» Task requirements
Exactly as written, copy the lines that run from the start of the data below to the line containing "Htr2c Uqcrh Unc80", both ends included.

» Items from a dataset

Set: Mouse neocortex 5 months vs 30 months GSE11291 aging:204
Species: Mus musculus
Database: Enrichr library Aging Perturbations from GEO
Study: GSE11291
Set type: genes differentially expressed between older and younger samples
Resource: http://www.ncbi.nlm.nih.gov/geo/

Up-regulated or higher (277):
Lyz2 Dynlt1a Akr1a1 Snhg8 Rps25 Rps15 Myoz2 Rasgrf1 Gm16374 Rpl32 Rpl7a Rpl27a Atp5me Acyp2 Prnp Rpl36a Lyz1 Rps23 Akr1b1 Gm12191 Rps28 Cox7a1 Pfkm Eef1g Ctss
Rplp0 Atp5pd Gm5526 Gstm1 Mbp Hspd1 B230337E12Rik Rpl3 Myom1 Tuba1b P4hb Ctsz Ankrd2 Plp1 Gm10221 Aldoa Krt10 Rpl13 Ighm Arglu1 Ndufv3 Pcna Gm4076 Rpl26 Hexb
LOC100044627 C1qc Rplp2 Rhob Anxa5 Fkbp8 Uba52 Uqcrb Fabp4 Rpl38 Gm10335 Ifi27 Ndufb10 Dynlrb1 Selenop Rpl22l1 Tnnc2 Rps29 Rpl28 Plekhb1 Rpl18a Cox7a2 Rpl39 Rpl37a Serpine2
Fau Pdha1 Vdac2 Cox5b Rpl27 Cox6a2 Mgst1 Myl12a Apod Rpl35a Aldh1a1 Rpl6 Mid1ip1 Rpl36 Gfap Rps11 Ldb3 Atp5pf Rps27rt Smdt1 Gm10269 Phlpp1 Snx17 Ech1 Myl1
Rps7 Elmod1 Rplp1 Rps21 Tceal9 Elovl5 Cyc1 Vim Tmem181b-ps Caly Qdpr Rps18-ps6 Ccndbp1 Cox8b Rps4x Atp1b3 Pgrmc1 Ermn Aco2 Atp5mj Cd9 Hspb1 Mobp Ctxn3 Necab2
Fasn G0s2 Itm2b Plpp3 Acadm Rpl9 Ifitm3 Ckm Tmem176b Scd1 Rps3a1 Slc25a3 Atp5f1a Pisd-ps1 Cox4i1 Pacsin2 Cox6b1 Psmb7 Rps27a Sdhb Pvalb Lmcd1 Sparc Lamp1 Ndufa7
Htr2c Uqcrh Unc80 Myh7 Tkt Cox6a1 Gng5 Mrpl23 Rpl10a Zranb2 Hspb6 Ctnnb1 Pdlim3 Atp2a1 Tprg1l Olig1 Luc7l3 Rps9 Lgals1 Nmrk2 Akap11 Cryab Zcchc12 Aspa Etfb
Hint1 Rps26 Rps10 Eno3 Igkj1 Snrnp27 Cd81 Ndufa13 Apoe Myh2 H3f3b Rpl4 Npm1 Rps5 Actn2 Got1 Mb Rpl17-ps10 Vps28 Myl2 Iscu Rnaset2a Rpl23 Atp5f1c Ndufa5
Scg2 Eef1a1 Clu Chchd2 Ndufb3 Gprasp2 Spp1 Npc2 Myl3 Cacng1 Tmem230 Gm14419 Ndufa8 Myot GM19558 Bex1 Tyrobp Zic1 Col6a1 Amy1 Penk Tnnt1 Rps17 Psmd14 Csrp3
Atp5mc3 Dner Smpx Coxfa4 Cilp Trf Gad1 Rps19 C4b Rpl12 Adipoq Prdx3 Rps6-ps4 Rpl23a Csrp1 Rpl19 Tmbim6 Cadps H2bc13 Mylpf Rps27l Asah1 B2m Eif3f Des
Ndufs5 Gpx4 Ca2 Appl2 Dbi Calb2 Ndufb11 LOC630855 Crip1 Tmem181c-ps Mt3 Rps16-ps2 Ptgds Acta1 Nnat Ntsr2 Scd2 Ndufb9 Actg1 Rpl10 Rpl13a Cpne2 Rraga C1qa Mybpc2
Pcdhb9 Ppa1

Down-regulated or lower (323):
2310002L09Rik, 3000002C10Rik, Abra, Actb, Actn3, Actn4, Adcy1, Adgrb2, Adss1, Agl, Aimp2, Amd1, Ampd1, Anapc5, Ankrd23, Apbb1, Aqp1, Art1, Asb15, Asb2, Asb5, Atl2, Atp1a1, Atp5f1b, Atp5f1d,
Atp5f1e, Atp5pb, Basp1, Bbln, BC094435, Bcl6, Bsg, Btbd10, C330006P03Rik, Hpca, Cacna1s, Cacnb3, Cadm4, Calm1, Camk1g, Camk2a, Camk2g, Camk2n1, Camkv, Cap2, Capza2, Capzb, Carnmt1, Casq1, Cbfb,
Ccl27al, Ccl27b, Ccn2, Ccng1, Cd24a, Cebpb, Cep20, Chac1, Chgb, Chrac1, Cish, Cited2, Cnbp, Cplx2, Cpt1b, Csde1, Ctxn1, Cx3cl1, Dcn, Dctn2, Ddit4l, Dhrs7c, Dnajb5, Drap1, Dusp14,
Eef1a2, Egr1, Egr3, Ei24, Eid1, Eif4g1, Eif5a, Enc1, Eno2, Ephx4, Erdr1x, Ero1a, Fam131a, Fam81a, Fastk, Fbxl16, Fbxo32, Fitm1, Fkbp3, Fsd2, Gapdh, Gde1, Gm12481, GM19420, Gm2606,
Gm2710, Gm6788, Gmpr, Gpam, Gpc1, Gpcpd1, Gpd1, Gpd2, Gpm6a, Gpt2, Gsn, H1f2, Hacd1, Hbb-b1, Hipk3, Hivep2, Hjv, Homer1, Hpcal4, Hsp90ab1, Hspa5, Idh3g, Igfbp5, Iqschfp, Irs1,
Isca1, Itm2a, Ivns1abp, Jph1, Jph2, Kcna7, Kctd17, Kif5a, Klf9, Klhdc3, Klhl41, Lamp5, Lgalsl, Lingo1, Lynx1, Lzts3, Maf, Map1lc3a, Map7d1, Mapkapk2, Mast3, Mat2a, Mef2c, Mlf1, Mlf2,
Mpc1, Pfn2, Mrfap1, Msrb3, Myadm, Myh4, Mylk2, Mylk4, Naa50, Ncald, Ndrg3, Ndufc1, Ndufs6, Neat1, Nedd8, Neurod6, Nfe2l1, Nfix, Nipsnap2, Arc, Nptn, Nptx1, Npy, Nr4a1, Nrap,
Nrep, Nrgn, Nrn1, Nrsn1, Nuak1, Nudt3, Nudt4, Obscn, Oip5os1, Olfm1, Osbpl1a, Otud1, Oxct1, Pabpc4, Paip2, Park7, Pde4dip, Pdk2, Pdk4, Pdlim7, Pdp1, Pfkfb3, Pfn1, Pgk1, Pgm2,
Pgm2l1, Phka1, Phkb, Phkg1, Pin1, Pink1, Pitpna, Pkia, Pkm, Plec, Plpp7, Ppme1, Ppp1ca, Ppp1cb, Ppp3ca, Ppp3r1, Prkaa2, Prkab2, Prxl2b, Psma4, Psmd8, Rab10, Rab3a, Rab6a, Rab6b,
Rabac1, Rcan1, Retreg1, Rgs4, Rgs7bp, Rheb, Rilpl1, Cck, Rnf11, Rph3a, Rpl3l, Rps20, Rsrp1, Rtn2, Rtn3, Rtn4, Ryr1, Sar1b, Scg5, Scn1b, Scn4a, Sdhc, Selenow, Septin5, Sgk1,
Shisa2, Skp1, Slc17a7, Slc25a11, Slc2a4, Slc30a3, Slc37a4, Smco1, Smox, Smr2, Smtnl2, Snhg6, Snrpd2, Sparcl1, Spop, Sptbn2, Sqstm1, Srl, Stac3, Stat5b, Stmn2, Stmn3, Strn4, Stt3b, Stx1a,
Stxbp1, Svs4, Syn1, Synm, Tcap, Tfrc, Thbs4, Tle5, Tma7, Tmem126a, Tmem132a, Tmem147, Tmem178, Tmem38a, Tnni1, Tnni2, Tob1, Tpi1, Trim54, Trim63, Tsc22d3, Tspan7, Ttc9b, Ttr, Twf2,
Txlnb, Txnip, Ubald2, Ubc, Ube2b, Ube2d1, Ubl3, Ucp3, Uqcc2, Vapa, Vegfb, Vgf, Vgll2, Vip, Vldlr, Vxn, Xbp1, Ybx3, Ypel3, Ywhah, Zbtb18, Zfand5, Zfp106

» Task answer
Set: Mouse neocortex 5 months vs 30 months GSE11291 aging:204
Species: Mus musculus
Database: Enrichr library Aging Perturbations from GEO
Study: GSE11291
Set type: genes differentially expressed between older and younger samples
Resource: http://www.ncbi.nlm.nih.gov/geo/

Up-regulated or higher (277):
Lyz2 Dynlt1a Akr1a1 Snhg8 Rps25 Rps15 Myoz2 Rasgrf1 Gm16374 Rpl32 Rpl7a Rpl27a Atp5me Acyp2 Prnp Rpl36a Lyz1 Rps23 Akr1b1 Gm12191 Rps28 Cox7a1 Pfkm Eef1g Ctss
Rplp0 Atp5pd Gm5526 Gstm1 Mbp Hspd1 B230337E12Rik Rpl3 Myom1 Tuba1b P4hb Ctsz Ankrd2 Plp1 Gm10221 Aldoa Krt10 Rpl13 Ighm Arglu1 Ndufv3 Pcna Gm4076 Rpl26 Hexb
LOC100044627 C1qc Rplp2 Rhob Anxa5 Fkbp8 Uba52 Uqcrb Fabp4 Rpl38 Gm10335 Ifi27 Ndufb10 Dynlrb1 Selenop Rpl22l1 Tnnc2 Rps29 Rpl28 Plekhb1 Rpl18a Cox7a2 Rpl39 Rpl37a Serpine2
Fau Pdha1 Vdac2 Cox5b Rpl27 Cox6a2 Mgst1 Myl12a Apod Rpl35a Aldh1a1 Rpl6 Mid1ip1 Rpl36 Gfap Rps11 Ldb3 Atp5pf Rps27rt Smdt1 Gm10269 Phlpp1 Snx17 Ech1 Myl1
Rps7 Elmod1 Rplp1 Rps21 Tceal9 Elovl5 Cyc1 Vim Tmem181b-ps Caly Qdpr Rps18-ps6 Ccndbp1 Cox8b Rps4x Atp1b3 Pgrmc1 Ermn Aco2 Atp5mj Cd9 Hspb1 Mobp Ctxn3 Necab2
Fasn G0s2 Itm2b Plpp3 Acadm Rpl9 Ifitm3 Ckm Tmem176b Scd1 Rps3a1 Slc25a3 Atp5f1a Pisd-ps1 Cox4i1 Pacsin2 Cox6b1 Psmb7 Rps27a Sdhb Pvalb Lmcd1 Sparc Lamp1 Ndufa7
Htr2c Uqcrh Unc80 Myh7 Tkt Cox6a1 Gng5 Mrpl23 Rpl10a Zranb2 Hspb6 Ctnnb1 Pdlim3 Atp2a1 Tprg1l Olig1 Luc7l3 Rps9 Lgals1 Nmrk2 Akap11 Cryab Zcchc12 Aspa Etfb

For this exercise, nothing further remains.